--- Problem ---
Pull every line with the word "pentakisphosphate" out of the entries below.
---------- Task input ----------
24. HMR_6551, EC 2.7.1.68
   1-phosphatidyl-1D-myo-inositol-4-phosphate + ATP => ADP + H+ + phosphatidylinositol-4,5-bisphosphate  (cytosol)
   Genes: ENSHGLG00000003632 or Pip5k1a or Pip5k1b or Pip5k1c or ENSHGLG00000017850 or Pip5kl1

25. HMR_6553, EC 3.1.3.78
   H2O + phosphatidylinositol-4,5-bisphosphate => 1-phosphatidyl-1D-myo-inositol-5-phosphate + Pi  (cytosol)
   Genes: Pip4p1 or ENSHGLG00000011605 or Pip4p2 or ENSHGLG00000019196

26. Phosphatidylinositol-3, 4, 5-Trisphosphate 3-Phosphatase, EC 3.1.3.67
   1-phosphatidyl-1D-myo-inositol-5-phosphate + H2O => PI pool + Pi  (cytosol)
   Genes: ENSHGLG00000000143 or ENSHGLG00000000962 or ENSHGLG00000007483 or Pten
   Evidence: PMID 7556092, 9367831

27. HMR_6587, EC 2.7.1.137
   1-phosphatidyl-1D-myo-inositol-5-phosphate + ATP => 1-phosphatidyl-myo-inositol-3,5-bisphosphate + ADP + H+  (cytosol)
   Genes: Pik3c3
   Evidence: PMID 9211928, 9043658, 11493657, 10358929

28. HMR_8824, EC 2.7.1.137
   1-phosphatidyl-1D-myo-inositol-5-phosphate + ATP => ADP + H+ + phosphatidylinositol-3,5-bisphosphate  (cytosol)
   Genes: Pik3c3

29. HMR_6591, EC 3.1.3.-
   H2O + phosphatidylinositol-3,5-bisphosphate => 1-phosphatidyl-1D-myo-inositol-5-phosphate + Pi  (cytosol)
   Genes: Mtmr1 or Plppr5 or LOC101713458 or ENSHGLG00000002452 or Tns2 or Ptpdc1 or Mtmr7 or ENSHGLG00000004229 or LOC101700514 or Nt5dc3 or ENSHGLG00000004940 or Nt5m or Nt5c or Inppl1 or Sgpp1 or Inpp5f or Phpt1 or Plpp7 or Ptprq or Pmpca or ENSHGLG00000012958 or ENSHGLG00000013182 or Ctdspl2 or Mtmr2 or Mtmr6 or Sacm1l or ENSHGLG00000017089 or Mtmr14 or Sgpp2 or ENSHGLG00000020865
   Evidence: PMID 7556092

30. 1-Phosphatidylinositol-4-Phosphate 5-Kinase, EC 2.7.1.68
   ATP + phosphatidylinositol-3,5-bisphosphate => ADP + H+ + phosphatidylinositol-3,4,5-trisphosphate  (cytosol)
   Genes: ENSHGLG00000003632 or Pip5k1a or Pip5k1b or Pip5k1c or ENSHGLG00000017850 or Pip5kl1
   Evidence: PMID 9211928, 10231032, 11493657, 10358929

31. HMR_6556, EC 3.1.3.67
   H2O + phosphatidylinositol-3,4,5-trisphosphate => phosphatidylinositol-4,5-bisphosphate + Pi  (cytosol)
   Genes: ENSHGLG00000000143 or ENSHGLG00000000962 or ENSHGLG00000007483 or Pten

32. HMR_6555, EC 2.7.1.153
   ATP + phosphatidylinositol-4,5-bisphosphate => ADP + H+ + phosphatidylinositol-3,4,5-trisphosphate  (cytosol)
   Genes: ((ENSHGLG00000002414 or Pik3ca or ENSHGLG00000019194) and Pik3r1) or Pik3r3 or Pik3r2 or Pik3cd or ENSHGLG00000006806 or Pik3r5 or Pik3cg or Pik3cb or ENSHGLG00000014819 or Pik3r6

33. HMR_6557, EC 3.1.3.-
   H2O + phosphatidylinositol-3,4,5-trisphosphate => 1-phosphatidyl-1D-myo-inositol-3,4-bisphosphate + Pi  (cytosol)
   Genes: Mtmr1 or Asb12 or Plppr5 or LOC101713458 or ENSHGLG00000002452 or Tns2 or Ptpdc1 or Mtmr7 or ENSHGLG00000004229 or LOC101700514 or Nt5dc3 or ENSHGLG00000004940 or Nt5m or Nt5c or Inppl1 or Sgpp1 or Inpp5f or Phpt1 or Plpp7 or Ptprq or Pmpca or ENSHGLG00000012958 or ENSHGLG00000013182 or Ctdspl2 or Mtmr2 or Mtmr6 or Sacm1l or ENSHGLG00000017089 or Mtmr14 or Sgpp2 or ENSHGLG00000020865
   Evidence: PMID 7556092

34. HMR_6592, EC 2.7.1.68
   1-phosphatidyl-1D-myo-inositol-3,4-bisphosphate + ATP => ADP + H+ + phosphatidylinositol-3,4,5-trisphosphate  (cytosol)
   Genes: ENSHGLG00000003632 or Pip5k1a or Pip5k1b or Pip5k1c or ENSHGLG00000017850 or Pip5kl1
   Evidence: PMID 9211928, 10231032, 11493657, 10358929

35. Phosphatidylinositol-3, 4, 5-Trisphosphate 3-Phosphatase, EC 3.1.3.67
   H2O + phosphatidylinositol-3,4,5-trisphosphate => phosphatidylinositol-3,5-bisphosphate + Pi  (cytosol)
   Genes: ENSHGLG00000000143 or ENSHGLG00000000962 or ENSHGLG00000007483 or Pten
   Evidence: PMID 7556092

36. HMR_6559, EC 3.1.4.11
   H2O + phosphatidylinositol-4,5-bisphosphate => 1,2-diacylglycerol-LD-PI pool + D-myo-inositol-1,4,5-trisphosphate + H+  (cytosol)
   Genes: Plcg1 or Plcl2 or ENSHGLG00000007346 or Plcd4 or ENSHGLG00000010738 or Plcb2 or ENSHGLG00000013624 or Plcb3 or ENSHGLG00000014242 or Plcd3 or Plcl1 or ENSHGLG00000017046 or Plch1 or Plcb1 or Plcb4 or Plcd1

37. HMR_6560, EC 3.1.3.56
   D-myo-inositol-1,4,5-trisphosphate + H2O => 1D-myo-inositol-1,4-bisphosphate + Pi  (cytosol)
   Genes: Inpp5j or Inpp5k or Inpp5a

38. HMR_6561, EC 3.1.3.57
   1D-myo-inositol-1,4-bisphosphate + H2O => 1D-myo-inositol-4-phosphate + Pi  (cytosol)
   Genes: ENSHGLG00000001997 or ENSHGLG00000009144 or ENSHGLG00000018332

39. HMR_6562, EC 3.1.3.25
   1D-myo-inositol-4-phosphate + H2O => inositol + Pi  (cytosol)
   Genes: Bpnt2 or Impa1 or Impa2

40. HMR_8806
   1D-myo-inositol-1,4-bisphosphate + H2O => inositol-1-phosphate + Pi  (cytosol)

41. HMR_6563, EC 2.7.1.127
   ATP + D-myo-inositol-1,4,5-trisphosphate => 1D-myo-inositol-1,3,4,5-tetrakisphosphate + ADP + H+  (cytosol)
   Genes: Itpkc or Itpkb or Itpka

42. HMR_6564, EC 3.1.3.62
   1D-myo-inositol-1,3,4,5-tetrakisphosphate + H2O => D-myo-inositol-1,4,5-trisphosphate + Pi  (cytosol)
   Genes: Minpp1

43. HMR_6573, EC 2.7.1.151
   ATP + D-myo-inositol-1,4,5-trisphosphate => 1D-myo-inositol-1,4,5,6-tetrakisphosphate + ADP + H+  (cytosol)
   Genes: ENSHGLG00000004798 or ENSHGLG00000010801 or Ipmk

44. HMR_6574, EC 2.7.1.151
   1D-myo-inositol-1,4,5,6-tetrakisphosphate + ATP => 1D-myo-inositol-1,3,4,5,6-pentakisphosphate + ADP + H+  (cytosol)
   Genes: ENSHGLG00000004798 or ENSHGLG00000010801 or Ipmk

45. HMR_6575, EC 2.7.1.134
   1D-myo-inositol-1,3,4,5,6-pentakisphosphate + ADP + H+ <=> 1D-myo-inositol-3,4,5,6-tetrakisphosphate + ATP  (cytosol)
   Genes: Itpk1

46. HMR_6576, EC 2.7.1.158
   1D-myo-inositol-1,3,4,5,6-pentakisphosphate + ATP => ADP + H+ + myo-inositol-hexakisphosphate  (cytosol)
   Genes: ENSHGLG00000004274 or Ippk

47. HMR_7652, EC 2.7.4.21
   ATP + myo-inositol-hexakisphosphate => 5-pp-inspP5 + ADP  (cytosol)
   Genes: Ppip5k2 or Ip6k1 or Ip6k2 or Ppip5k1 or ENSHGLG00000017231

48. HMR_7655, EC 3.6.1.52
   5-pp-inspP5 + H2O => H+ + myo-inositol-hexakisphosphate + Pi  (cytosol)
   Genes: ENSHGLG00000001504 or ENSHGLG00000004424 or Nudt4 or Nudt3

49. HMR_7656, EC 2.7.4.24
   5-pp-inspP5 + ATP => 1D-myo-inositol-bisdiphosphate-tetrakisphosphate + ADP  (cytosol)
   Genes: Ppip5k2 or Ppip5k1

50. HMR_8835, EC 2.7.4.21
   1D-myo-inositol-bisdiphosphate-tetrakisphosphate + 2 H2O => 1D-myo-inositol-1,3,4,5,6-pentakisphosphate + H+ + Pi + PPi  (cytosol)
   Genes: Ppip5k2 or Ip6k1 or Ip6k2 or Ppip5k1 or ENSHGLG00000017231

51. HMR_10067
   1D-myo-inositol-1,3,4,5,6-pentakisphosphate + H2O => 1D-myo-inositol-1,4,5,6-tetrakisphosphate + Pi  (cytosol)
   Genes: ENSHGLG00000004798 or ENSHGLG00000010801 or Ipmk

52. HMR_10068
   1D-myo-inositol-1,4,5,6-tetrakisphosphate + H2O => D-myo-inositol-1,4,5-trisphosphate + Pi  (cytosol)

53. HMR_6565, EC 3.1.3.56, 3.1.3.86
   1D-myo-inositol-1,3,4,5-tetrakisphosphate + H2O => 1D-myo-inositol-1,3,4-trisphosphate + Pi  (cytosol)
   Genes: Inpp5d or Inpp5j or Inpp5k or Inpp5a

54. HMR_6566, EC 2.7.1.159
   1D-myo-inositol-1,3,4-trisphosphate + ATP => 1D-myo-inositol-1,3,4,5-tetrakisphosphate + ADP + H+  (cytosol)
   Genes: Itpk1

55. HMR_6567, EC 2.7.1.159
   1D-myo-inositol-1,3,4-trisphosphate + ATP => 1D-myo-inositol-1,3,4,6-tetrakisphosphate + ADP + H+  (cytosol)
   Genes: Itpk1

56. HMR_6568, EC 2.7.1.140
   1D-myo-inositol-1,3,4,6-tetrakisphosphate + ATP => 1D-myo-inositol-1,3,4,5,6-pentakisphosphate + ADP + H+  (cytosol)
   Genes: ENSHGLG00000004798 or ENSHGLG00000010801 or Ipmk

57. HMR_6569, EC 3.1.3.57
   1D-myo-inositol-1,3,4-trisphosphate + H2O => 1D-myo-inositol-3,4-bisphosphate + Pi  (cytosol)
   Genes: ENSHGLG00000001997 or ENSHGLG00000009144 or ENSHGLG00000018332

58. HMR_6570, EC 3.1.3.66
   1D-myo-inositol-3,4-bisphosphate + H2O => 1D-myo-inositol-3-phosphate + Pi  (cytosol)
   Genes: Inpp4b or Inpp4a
----------
---------- Task input ----------
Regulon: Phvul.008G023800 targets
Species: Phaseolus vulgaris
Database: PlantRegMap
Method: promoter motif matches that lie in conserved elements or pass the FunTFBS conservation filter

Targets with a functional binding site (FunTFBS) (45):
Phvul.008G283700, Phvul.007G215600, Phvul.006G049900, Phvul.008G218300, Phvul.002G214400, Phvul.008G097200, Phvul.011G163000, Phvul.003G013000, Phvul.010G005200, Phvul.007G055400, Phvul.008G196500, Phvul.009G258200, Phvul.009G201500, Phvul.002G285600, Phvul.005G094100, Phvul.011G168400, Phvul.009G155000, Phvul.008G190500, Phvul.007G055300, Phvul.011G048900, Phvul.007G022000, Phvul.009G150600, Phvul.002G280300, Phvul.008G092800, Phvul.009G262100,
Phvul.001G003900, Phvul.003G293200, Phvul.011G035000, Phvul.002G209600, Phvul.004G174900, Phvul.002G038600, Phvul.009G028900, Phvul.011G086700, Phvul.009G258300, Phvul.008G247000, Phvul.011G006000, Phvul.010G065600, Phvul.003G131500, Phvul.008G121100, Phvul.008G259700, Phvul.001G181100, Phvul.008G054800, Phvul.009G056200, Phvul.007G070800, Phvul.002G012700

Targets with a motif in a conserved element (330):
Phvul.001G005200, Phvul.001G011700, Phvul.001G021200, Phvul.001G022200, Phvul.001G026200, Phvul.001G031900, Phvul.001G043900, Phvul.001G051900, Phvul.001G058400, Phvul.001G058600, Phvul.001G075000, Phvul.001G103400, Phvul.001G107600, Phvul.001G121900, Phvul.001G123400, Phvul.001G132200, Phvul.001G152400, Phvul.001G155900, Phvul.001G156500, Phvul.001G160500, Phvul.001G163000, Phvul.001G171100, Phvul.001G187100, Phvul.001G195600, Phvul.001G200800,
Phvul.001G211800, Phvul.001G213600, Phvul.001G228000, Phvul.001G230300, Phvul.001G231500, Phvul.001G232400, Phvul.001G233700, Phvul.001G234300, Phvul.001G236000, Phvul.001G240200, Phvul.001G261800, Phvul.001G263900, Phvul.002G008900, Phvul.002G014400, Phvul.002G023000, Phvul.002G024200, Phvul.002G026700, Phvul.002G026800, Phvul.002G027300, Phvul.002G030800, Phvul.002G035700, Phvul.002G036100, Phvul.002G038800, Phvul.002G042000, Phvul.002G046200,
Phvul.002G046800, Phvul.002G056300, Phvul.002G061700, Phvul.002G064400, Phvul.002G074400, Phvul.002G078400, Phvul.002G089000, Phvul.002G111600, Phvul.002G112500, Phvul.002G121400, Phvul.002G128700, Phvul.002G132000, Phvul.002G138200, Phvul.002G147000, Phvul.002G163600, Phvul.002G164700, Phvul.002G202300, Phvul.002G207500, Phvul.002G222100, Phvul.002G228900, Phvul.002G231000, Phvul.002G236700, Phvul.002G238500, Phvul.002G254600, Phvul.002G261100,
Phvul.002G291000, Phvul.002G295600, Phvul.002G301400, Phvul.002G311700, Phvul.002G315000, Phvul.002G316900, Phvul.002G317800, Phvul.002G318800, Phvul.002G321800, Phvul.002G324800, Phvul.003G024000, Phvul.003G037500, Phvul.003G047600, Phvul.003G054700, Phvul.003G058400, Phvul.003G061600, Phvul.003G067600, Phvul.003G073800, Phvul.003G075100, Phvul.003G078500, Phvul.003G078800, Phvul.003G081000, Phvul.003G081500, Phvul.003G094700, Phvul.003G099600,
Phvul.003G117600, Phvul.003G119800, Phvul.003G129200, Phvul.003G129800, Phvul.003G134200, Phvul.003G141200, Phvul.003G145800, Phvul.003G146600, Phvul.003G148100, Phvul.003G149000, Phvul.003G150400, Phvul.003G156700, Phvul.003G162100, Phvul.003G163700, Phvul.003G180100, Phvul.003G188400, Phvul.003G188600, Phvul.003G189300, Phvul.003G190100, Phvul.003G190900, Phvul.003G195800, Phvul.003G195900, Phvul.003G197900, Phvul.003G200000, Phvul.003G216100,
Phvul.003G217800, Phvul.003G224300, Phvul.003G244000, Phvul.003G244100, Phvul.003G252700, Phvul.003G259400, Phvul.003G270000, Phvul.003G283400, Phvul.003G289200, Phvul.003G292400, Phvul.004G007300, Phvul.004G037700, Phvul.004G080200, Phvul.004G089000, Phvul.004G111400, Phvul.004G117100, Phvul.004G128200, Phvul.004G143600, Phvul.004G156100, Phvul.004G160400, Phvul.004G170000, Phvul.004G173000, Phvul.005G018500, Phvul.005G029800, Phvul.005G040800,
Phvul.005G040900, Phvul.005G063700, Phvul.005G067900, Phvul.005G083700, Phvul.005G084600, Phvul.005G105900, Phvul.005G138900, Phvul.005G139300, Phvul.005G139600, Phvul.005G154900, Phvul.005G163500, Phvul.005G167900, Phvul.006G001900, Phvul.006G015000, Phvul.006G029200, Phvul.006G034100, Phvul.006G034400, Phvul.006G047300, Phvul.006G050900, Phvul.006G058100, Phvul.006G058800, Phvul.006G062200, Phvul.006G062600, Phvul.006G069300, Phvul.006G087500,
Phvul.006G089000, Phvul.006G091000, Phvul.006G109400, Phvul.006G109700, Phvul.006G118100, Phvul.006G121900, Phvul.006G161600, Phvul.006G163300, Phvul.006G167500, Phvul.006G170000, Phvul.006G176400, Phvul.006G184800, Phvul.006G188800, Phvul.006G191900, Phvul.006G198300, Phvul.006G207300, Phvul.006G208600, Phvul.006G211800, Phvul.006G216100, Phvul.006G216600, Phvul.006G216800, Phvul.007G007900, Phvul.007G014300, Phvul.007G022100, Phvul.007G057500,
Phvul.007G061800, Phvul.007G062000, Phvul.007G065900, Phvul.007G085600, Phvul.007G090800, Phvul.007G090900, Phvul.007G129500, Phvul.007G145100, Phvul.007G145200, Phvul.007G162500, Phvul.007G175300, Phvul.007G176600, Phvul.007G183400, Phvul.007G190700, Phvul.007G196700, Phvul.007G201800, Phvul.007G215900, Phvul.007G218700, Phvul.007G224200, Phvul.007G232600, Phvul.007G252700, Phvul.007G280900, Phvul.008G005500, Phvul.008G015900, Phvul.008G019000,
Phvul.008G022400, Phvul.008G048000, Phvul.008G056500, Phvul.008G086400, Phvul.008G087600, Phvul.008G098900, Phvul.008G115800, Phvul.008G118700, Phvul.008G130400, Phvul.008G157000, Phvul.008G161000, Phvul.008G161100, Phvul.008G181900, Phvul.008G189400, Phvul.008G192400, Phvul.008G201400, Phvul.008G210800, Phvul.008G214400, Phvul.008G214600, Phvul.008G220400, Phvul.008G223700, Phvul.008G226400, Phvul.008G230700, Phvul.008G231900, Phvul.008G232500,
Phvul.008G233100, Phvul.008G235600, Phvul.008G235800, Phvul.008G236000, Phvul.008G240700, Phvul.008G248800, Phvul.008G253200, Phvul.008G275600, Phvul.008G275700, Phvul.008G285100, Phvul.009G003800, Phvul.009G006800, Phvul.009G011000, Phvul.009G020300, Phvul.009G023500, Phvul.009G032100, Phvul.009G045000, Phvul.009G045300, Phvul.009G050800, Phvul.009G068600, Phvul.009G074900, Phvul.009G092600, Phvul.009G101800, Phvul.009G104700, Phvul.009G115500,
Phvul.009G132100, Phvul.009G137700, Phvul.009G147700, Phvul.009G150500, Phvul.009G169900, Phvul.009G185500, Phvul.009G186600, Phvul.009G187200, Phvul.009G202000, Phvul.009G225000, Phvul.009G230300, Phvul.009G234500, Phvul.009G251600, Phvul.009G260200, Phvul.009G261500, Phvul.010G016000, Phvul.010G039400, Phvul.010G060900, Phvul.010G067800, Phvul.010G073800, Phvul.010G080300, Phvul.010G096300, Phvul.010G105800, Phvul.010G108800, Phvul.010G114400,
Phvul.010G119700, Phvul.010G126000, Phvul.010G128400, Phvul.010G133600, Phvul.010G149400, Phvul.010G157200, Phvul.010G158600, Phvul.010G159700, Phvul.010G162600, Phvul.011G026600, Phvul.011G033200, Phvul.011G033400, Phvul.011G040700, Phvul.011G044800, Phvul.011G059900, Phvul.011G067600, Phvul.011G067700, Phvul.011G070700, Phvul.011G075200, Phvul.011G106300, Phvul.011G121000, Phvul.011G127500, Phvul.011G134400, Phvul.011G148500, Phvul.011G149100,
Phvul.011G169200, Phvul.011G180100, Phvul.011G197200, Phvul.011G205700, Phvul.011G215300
----------
--- Answer for the task ---
   1D-myo-inositol-1,4,5,6-tetrakisphosphate + ATP => 1D-myo-inositol-1,3,4,5,6-pentakisphosphate + ADP + H+  (cytosol)
   1D-myo-inositol-1,3,4,5,6-pentakisphosphate + ADP + H+ <=> 1D-myo-inositol-3,4,5,6-tetrakisphosphate + ATP  (cytosol)
   1D-myo-inositol-1,3,4,5,6-pentakisphosphate + ATP => ADP + H+ + myo-inositol-hexakisphosphate  (cytosol)
   1D-myo-inositol-bisdiphosphate-tetrakisphosphate + 2 H2O => 1D-myo-inositol-1,3,4,5,6-pentakisphosphate + H+ + Pi + PPi  (cytosol)
   1D-myo-inositol-1,3,4,5,6-pentakisphosphate + H2O => 1D-myo-inositol-1,4,5,6-tetrakisphosphate + Pi  (cytosol)
   1D-myo-inositol-1,3,4,6-tetrakisphosphate + ATP => 1D-myo-inositol-1,3,4,5,6-pentakisphosphate + ADP + H+  (cytosol)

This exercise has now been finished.